Data extracted from a collection
* * * * * * * * *

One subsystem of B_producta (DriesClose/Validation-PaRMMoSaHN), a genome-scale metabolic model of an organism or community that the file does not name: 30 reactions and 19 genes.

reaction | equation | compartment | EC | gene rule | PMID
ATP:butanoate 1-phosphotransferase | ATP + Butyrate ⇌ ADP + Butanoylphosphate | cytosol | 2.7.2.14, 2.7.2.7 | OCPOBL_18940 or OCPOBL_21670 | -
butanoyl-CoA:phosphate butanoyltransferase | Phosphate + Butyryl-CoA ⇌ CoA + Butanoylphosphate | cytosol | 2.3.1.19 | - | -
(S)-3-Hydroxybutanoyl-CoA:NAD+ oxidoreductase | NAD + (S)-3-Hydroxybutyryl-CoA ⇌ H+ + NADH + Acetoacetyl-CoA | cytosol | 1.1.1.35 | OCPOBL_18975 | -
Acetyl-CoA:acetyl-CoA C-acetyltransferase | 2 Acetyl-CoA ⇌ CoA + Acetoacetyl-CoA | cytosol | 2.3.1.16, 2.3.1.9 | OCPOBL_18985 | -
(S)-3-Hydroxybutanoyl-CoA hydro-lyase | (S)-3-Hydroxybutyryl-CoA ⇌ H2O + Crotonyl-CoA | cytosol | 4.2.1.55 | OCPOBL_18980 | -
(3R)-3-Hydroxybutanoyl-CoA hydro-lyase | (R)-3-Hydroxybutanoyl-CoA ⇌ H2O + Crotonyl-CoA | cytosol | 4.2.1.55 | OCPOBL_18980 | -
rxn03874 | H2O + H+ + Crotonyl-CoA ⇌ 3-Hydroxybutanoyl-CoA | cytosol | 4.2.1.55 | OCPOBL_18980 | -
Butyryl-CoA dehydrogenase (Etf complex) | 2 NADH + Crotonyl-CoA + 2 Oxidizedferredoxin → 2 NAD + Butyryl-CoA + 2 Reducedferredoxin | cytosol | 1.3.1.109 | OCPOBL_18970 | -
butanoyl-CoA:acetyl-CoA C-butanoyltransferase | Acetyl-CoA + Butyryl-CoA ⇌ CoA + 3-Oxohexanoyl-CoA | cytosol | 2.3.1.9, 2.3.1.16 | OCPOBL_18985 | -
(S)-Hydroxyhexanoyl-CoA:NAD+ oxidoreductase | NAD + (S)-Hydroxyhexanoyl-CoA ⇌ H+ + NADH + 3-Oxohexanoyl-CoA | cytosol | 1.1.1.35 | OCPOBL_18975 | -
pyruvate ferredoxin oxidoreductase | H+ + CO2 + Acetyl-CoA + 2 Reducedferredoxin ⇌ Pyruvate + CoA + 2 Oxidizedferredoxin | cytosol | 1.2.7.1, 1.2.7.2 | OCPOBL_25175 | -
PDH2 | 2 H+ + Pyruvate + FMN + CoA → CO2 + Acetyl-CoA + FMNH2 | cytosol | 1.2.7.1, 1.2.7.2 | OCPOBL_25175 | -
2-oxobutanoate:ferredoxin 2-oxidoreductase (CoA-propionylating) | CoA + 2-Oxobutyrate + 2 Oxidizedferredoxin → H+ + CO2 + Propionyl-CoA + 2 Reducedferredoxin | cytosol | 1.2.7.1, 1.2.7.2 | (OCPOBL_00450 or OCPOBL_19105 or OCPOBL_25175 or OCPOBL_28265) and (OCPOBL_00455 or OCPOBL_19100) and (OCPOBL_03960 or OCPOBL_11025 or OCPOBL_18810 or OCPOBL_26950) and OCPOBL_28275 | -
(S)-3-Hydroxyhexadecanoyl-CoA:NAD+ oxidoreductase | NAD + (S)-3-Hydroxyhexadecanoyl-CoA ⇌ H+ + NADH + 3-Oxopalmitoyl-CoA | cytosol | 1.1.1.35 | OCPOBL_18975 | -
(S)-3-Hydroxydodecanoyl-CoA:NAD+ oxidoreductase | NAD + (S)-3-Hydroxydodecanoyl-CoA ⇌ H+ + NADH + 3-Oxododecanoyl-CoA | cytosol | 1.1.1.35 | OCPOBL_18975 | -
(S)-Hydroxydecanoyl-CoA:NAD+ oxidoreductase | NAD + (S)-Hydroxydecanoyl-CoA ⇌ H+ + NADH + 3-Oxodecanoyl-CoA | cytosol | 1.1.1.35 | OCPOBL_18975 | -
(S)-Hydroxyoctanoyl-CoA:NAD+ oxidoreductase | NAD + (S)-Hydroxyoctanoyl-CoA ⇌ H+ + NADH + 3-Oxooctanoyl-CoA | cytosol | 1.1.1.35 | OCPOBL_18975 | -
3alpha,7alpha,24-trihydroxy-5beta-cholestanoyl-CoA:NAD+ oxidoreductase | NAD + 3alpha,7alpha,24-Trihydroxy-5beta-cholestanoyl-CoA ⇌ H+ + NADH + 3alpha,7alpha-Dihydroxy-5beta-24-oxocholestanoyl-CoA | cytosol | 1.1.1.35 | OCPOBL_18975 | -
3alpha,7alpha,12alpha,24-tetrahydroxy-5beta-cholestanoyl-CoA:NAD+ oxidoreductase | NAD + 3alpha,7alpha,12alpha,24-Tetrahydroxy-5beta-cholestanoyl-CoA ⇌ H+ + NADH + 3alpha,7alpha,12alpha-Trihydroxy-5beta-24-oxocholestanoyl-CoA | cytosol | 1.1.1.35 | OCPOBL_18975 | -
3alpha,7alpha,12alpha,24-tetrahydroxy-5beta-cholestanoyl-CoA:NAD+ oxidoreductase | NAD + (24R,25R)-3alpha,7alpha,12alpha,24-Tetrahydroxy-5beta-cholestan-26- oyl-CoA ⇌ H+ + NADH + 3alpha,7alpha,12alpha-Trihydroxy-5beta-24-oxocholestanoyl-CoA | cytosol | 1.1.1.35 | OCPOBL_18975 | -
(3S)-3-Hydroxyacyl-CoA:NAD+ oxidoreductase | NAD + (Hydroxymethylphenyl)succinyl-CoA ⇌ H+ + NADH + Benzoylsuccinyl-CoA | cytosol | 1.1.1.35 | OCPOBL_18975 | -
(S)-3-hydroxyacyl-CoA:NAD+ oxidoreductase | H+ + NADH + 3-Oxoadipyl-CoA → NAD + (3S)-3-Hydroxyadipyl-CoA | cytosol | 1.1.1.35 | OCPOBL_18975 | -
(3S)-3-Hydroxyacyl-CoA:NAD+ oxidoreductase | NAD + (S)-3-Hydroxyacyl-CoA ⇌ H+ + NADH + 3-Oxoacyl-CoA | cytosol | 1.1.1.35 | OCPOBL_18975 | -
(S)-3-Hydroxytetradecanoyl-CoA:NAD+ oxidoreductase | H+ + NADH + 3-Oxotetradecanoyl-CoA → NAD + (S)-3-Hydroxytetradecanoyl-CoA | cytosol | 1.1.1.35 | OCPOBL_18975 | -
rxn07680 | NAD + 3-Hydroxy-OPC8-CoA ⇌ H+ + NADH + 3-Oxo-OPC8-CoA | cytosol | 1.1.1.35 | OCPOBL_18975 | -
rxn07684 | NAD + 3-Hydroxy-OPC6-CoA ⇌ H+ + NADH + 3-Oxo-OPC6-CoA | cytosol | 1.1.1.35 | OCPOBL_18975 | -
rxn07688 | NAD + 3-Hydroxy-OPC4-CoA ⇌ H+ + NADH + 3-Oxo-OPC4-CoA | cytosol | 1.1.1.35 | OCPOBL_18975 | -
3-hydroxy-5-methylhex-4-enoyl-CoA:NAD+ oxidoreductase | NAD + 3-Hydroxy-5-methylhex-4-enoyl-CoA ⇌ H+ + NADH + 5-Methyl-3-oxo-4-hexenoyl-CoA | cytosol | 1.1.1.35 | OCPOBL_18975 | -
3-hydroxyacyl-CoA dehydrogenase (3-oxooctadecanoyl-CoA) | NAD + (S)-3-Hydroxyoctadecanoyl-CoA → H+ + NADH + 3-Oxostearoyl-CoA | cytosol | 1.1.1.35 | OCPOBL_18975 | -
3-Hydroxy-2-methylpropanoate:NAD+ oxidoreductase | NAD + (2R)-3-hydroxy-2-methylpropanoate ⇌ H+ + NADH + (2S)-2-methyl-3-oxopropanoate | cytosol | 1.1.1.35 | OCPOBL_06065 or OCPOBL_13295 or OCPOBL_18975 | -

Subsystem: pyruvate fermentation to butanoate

* * * * * * * * *

__What is being asked__: Starting from the line with "3-Hydroxy-2-methylpropanoate:NAD+ oxidoreductase |", write out every remaining line of the data above exactly, the final line included, and nothing before it.

__Written response__:
3-Hydroxy-2-methylpropanoate:NAD+ oxidoreductase | NAD + (2R)-3-hydroxy-2-methylpropanoate ⇌ H+ + NADH + (2S)-2-methyl-3-oxopropanoate | cytosol | 1.1.1.35 | OCPOBL_06065 or OCPOBL_13295 or OCPOBL_18975 | -

Subsystem: pyruvate fermentation to butanoate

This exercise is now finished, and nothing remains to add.